Türkiye ile Gürcistan arasındaki sınırın 1921'de belirlenmesiyle ikiye bölünen, Sarp ve Sarpi adı verilen köylerde akrabalık ilişkileri ve kültürel bağlar 100 yılı aşkın süredir sürdürülmektedir.
Sarp köyü, Türkiye'nin Kafkaslar ve Orta Asya'ya açılan önemli kara hudut kapılarından biri olan Sarp Sınır Kapısı'na da adını vermektedir. Köy, Türkiye topraklarında kalan bölümüyle Sarp, Gürcistan topraklarında kalan kısmıyla Sarpi olarak bilinir. İçinden geçen derenin iki tarafında aynı ailenin üyelerinin yaşaması, akrabalık ilişkilerini daha da güçlendirmiştir.
Sarp köyü muhtarı Yalçın Çakır, "1921'de sınırın belirlenmesiyle köyün yarısı Sovyetler Birliği'ne, yarısı ise Türkiye'ye kalmıştır" dedi. Çakır, köy sakinlerinin 1936 yılına kadar pasavan geçiş belgeleriyle birbirleriyle görüştüğünü, ancak sınırın tamamen kapandığı 1988 yılına kadar birinci derece akrabaların bile görüşemediğini belirtti.

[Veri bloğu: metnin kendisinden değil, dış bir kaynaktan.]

167. (No4)
   5.0505e-06 prot_Q922Q4 [cytosol] + pmet_MA-R04781 [mitochondria] -> 2 H+ [mitochondria] + L-1-pyrroline-3-hydroxy-5-carboxylate [mitochondria] + NADPH [mitochondria]
   Genes: Pycr2

168. (No5)
   5.0505e-06 prot_Q9DCC4 [cytosol] + pmet_MA-R04781 [mitochondria] -> 2 H+ [mitochondria] + L-1-pyrroline-3-hydroxy-5-carboxylate [mitochondria] + NADPH [mitochondria]
   Genes: Pycrl

169. (No2)
   3.5613e-05 prot_Q60716 [cytosol] + pmet_MA-R04777 [mitochondria] -> CO2 [mitochondria] + succinate [mitochondria] + trans-4-hydroxy-L-proline [mitochondria]
   Genes: P4ha2
- meso-2,6-diaminopimelic acid dizwitterion [extracellular space] ⇌ meso-2,6-diaminopimelic acid dizwitterion [periplasm]. meso-2,6-Diaminoheptanedioate transport via diffusion (extracellular to periplasm), encoded by KLFKNNHE_02463 or KLFKNNHE_00486 or KLFKNNHE_01023 or KLFKNNHE_00290.
- trans-3-coumarate [extracellular space] ⇌ trans-3-coumarate [periplasm]. 3-hydroxycinnamic acid transport via diffusion (extracellular to periplasm), encoded by KLFKNNHE_02463 or KLFKNNHE_00486 or KLFKNNHE_01023 or KLFKNNHE_00290.
- 3-(3-hydroxyphenyl)propanoate [extracellular space] ⇌ 3-(3-hydroxyphenyl)propanoate [periplasm]. 3-(3-hydroxyphenyl)propionate transport via diffusion (extracellular to periplasm), encoded by KLFKNNHE_00486 or KLFKNNHE_01023 or KLFKNNHE_00290 or KLFKNNHE_02463.
- acetate [extracellular space] ⇌ acetate [periplasm]. Acetate transport via diffusion (extracellular to periplasm), encoded by KLFKNNHE_02463 or KLFKNNHE_00486 or KLFKNNHE_01023 or KLFKNNHE_00290.
- acetaldehyde [extracellular space] ⇌ acetaldehyde [periplasm]. acetaldehyde transport via diffusion (extracellular to periplasm), encoded by KLFKNNHE_02463 or KLFKNNHE_00486 or KLFKNNHE_01023 or KLFKNNHE_00290.
- N-acetyl-D-mannosamine [extracellular space] ⇌ N-acetyl-D-mannosamine [periplasm]. N-acetyl-D-mannosamine transport via diffusion (extracellular to periplasm), encoded by KLFKNNHE_00290 or KLFKNNHE_02463 or KLFKNNHE_00486 or KLFKNNHE_01023.
- N-Acetylmuramate [extracellular space] → N-Acetylmuramate [periplasm]. N-acetylmuramate transport via diffusion (extracellular to periplasm), encoded by KLFKNNHE_02463 or KLFKNNHE_00486 or KLFKNNHE_01023 or KLFKNNHE_00290.
- L-glutamate(1-) [extracellular space] ⇌ L-glutamate(1-) [periplasm]. L-glutamate transport via diffusion (extracellular to periplasm), encoded by KLFKNNHE_02463 or KLFKNNHE_00486 or KLFKNNHE_01023 or KLFKNNHE_00290.
- glycine [extracellular space] ⇌ glycine [periplasm]. Glycine transport via diffusion (extracellular to periplasm), encoded by KLFKNNHE_02463 or KLFKNNHE_00486 or KLFKNNHE_01023 or KLFKNNHE_00290.
- D-glyceraldehyde [extracellular space] ⇌ D-glyceraldehyde [periplasm]. Glyceraldehyde transport via diffusion (extracellular to periplasm), encoded by KLFKNNHE_02463 or KLFKNNHE_00486 or KLFKNNHE_01023 or KLFKNNHE_00290.
- glycine betaine [extracellular space] ⇌ glycine betaine [periplasm]. Glycine betaine transport via diffusion (extracellular to periplasm), encoded by KLFKNNHE_02463 or KLFKNNHE_00486 or KLFKNNHE_01023 or KLFKNNHE_00290.
- glycerol [extracellular space] ⇌ glycerol [periplasm]. glycerol transport via diffusion (extracellular to periplasm), encoded by KLFKNNHE_02463 or KLFKNNHE_00486 or KLFKNNHE_01023 or KLFKNNHE_00290.
- sn-glycerol 3-phosphate(2-) [extracellular space] ⇌ sn-glycerol 3-phosphate(2-) [periplasm]. Glycerol-3-phosphate transport via diffusion (extracellular to periplasm), encoded by KLFKNNHE_02463 or KLFKNNHE_00486 or KLFKNNHE_01023 or KLFKNNHE_00290.
- glycolate [extracellular space] ⇌ glycolate [periplasm]. glycolate transport via diffusion (extracellular to periplasm), encoded by KLFKNNHE_02463 or KLFKNNHE_00486 or KLFKNNHE_01023 or KLFKNNHE_00290.
- GTP(4-) [extracellular space] ⇌ GTP(4-) [periplasm]. GTP transport via diffusion (extracellular to periplasm), encoded by KLFKNNHE_01023 or KLFKNNHE_00290 or KLFKNNHE_02463 or KLFKNNHE_00486.
- hydron [extracellular space] ⇌ hydron [periplasm]. proton transport via diffusion (extracellular to periplasm), encoded by KLFKNNHE_02463 or KLFKNNHE_00486 or KLFKNNHE_01023 or KLFKNNHE_00290.
- dihydrogen [extracellular space] ⇌ dihydrogen [periplasm]. hydrogen transport via diffusion (extracellular to periplasm), encoded by KLFKNNHE_02463 or KLFKNNHE_00486 or KLFKNNHE_01023 or KLFKNNHE_00290.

Köyde yaşayanların birçoğu, Gürcistan'daki akrabalarıyla iletişim kurmanın yollarını bulmuş durumda. Çakır, "Akrabamız çok. Çakıroğlu sülalesinin üçte ikisi Gürcistan tarafında kalmış" diye konuştu.

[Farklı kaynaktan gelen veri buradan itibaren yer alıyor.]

One subsystem of Path2Models BMID000000141821, a genome-scale metabolic model of Salmonella schwarzengrund (strain CVM19633): 19 reactions and 18 genes.
The model assigns no subsystems; reactions are grouped by the KEGG pathway of their KEGG reaction. Arrows are two-way because the pipeline did not curate directions.

- H(+) + AMP + Holo-[carboxylase] <=> biotinyl-5'-AMP + Apo-[carboxylase] in the intracellular. Biotinyl-5'-AMP:apo-[carboxylase] ligase (AMP-forming) (EC 6.3.4.10, 6.3.4.11, 6.3.4.15, 6.3.4.9), encoded by SeSA_A4349. KEGG R05145.
- H(+) + ATP + biotin <=> diphosphate(3-) + biotinyl-5'-AMP in the intracellular. biotin:CoA ligase (AMP-forming) (EC 6.2.1.11, 6.3.4.10, 6.3.4.11, 6.3.4.15, 6.3.4.9), encoded by SeSA_A4349. KEGG R01074.
- diphosphate(3-) + AMP + pimeloyl-CoA(5-) <=> CoA + pimelate(2-) + ATP in the intracellular. 6-Carboxyhyxanoate:CoA ligase (AMP-forming) (EC 6.2.1.14), encoded by MetaCyc_GH9O_2721_MONOMER. KEGG R03209.
- 3 H(+) + dethiobiotin(1-) + ADP + phosphate <=> 7,8-diaminononanoate cation + CO(2) + ATP in the intracellular. 7,8-Diaminononanoate:carbon-dioxide cyclo-ligase (EC 6.3.3.3), encoded by SeSA_A0947 or SeSA_A1591 or MetaCyc_GH9O_1819_MONOMER or MetaCyc_GH9O_2719_MONOMER. KEGG R03182.
- H(+) + L-alanine zwitterion + pimeloyl-CoA(5-) <=> 8-amino-7-oxononanoic acid zwitterion + CoA + CO(2) in the intracellular. 6-Carboxyhexanoyl-CoA:L-alanine C-carboxyhexanoyltransferase (decarboxylating) (EC 2.3.1.47), encoded by SeSA_A0945 or MetaCyc_GH9O_2721_MONOMER. KEGG R03210.
- 8-amino-7-oxononanoic acid zwitterion + S-adenosyl-L-methionine <=> 7,8-diaminononanoate cation + S-adenosyl-4-methylthio-2-oxobutanoate in the intracellular. S-Adenosyl-L-methionine:8-amino-7-oxononanoate aminotransferase (EC 2.6.1.62), encoded by SeSA_A0943 or MetaCyc_GH9O_2723_MONOMER. KEGG R03231.
- 8-amino-7-oxononanoic acid zwitterion + CO(2) + holo-[acyl-carrier protein] <=> Pimelyl-[acyl-carrier protein] + L-alanine zwitterion in the intracellular. RXN-11484.c (EC 2.3.1.47), encoded by SeSA_A0945. KEGG R10124.
- Pimelyl-[acyl-carrier protein] + methanol <=> Pimelyl-[acyl-carrier protein] methyl ester + H2O in the intracellular. pimelyl-[acyl-carrier protein] methyl ester hydrolase (EC 3.1.1.85), encoded by SeSA_A3708. KEGG R09725.
- H(+) + NADPH + Enoylpimeloyl-[acp] methyl ester <=> Pimelyl-[acyl-carrier protein] methyl ester + NADP(+) in the intracellular. pimelyl-[acyl-carrier protein]-methyl-ester:NADP+ oxidoreductase (EC 1.3.1.10), encoded by SeSA_A1828. KEGG R10122.
- H(+) + NADPH + 3-Ketoglutaryl-[acp] methyl ester <=> NADP(+) + 3-Hydroxyglutaryl-[acp] methyl ester in the intracellular. 3-hydroxyglutaryl-[acp]-methyl-ester:NADP+ oxidoreductase (EC 1.1.1.100), encoded by SeSA_A1265. KEGG R10116.
- H2O + Enoylglutaryl-[acp] methyl ester <=> 3-Hydroxyglutaryl-[acp] methyl ester in the intracellular. 3-hydroxyglutaryl-[acp]-methyl-ester hydro-lyase (EC 4.2.1.59), encoded by SeSA_A0253. KEGG R10117.
- H(+) + NADPH + Enoylglutaryl-[acp] methyl ester <=> NADP(+) + Glutaryl-[acp] methyl ester in the intracellular. glutaryl-[acp]-methyl-ester:NADP+ oxidoreductase (EC 1.3.1.10), encoded by SeSA_A1828. KEGG R10118.
- CO(2) + holo-[acyl-carrier protein] + 3-Ketopimeloyl-[acp] methyl ester <=> carboxyacetyl-[acyl-carrier protein] + Glutaryl-[acp] methyl ester in the intracellular. glutaryl-[acp]-methyl-ester:malonyl-[acyl-carrier protein] C-acyltransferase (decarboxylating) (EC 2.3.1.179, 2.3.1.41), encoded by SeSA_A2607 or SeSA_A1267. KEGG R10119.
- H(+) + S-adenosyl-L-homocysteine + Malonyl-[acp] methyl ester <=> S-adenosyl-L-methionine + carboxyacetyl-[acyl-carrier protein] in the intracellular. S-adenosyl-L-methionine:malonyl-CoA O-methyltransferase (EC 2.1.1.197), encoded by SeSA_A0946. KEGG R09543.
- 2 H(+) + dethiobiotin(1-) + 2 S-adenosyl-L-methionine + 2 e(-) + a sulfur acceptor <=> biotin + 2 5'-deoxyadenosine + 2 L-methionine zwitterion in the intracellular. dethiobiotin:sulfur sulfurtransferase (EC 2.8.1.6), encoded by SeSA_A0944. KEGG R01078.
- H2O + biotin + NADP(+) <=> H(+) + biotinate sulfoxide + NADPH in the intracellular. Biotin sulfoxide reductase (EC 1.-.-.-), encoded by SeSA_A3839. KEGG R10127.
- CO(2) + holo-[acyl-carrier protein] + 3-Ketoglutaryl-[acp] methyl ester <=> carboxyacetyl-[acyl-carrier protein] + Malonyl-[acp] methyl ester in the intracellular. malonyl-[acyl-carrier protein]-methyl-ester:malonyl-[acyl-carrier protein] C-acyltransferase (EC 2.3.1.179, 2.3.1.41), encoded by SeSA_A2607 or SeSA_A1267. KEGG R10115.
- H(+) + NADPH + 3-Ketopimeloyl-[acp] methyl ester <=> NADP(+) + 3-Hydroxypimeloyl-[acp] methyl ester in the intracellular. 3-hydroxypimeloyl-[acp]-methyl-ester:NADP+ oxidoreductase (EC 1.1.1.100), encoded by SeSA_A1265. KEGG R10120.
- H2O + Enoylpimeloyl-[acp] methyl ester <=> 3-Hydroxypimeloyl-[acp] methyl ester in the intracellular. 3-hydroxypimeloyl-[acp]-methyl-ester hydro-lyase (EC 4.2.1.59), encoded by SeSA_A0253. KEGG R10121.

Genes: SeSA_A4349, SeSA_A0944, SeSA_A0947, SeSA_A1591, MetaCyc_GH9O_1819_MONOMER, MetaCyc_GH9O_2719_MONOMER, SeSA_A0943, MetaCyc_GH9O_2723_MONOMER, SeSA_A0945, MetaCyc_GH9O_2721_MONOMER, SeSA_A3708, SeSA_A0946, SeSA_A1265, SeSA_A0253, SeSA_A1828, SeSA_A2607, SeSA_A1267, SeSA_A3839

Subsystem: Biotin metabolism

Bayram, düğün ve cenaze gibi özel günlerde birbirleriyle buluşan köylüler, gönül bağını sınırların ötesinde de sürdürmeye çalışıyor. Tuzcu, "Kapı açılır açılmaz akrabalarımı görmek için Gürcistan'a gittim. Akrabalık ilişkilerini koparmadık" dedi.
Özşahin de, "İçinde büyüdüğüm köyde akrabalarımın yaşadığına dair özlemlerim oldu. Ancak şimdi görüşmek mümkündür" dedi. Özküçük, "Sınır açılınca gidiş gelişler başladı. Şu an orada yaşayan akrabalarım var" şeklinde konuştu.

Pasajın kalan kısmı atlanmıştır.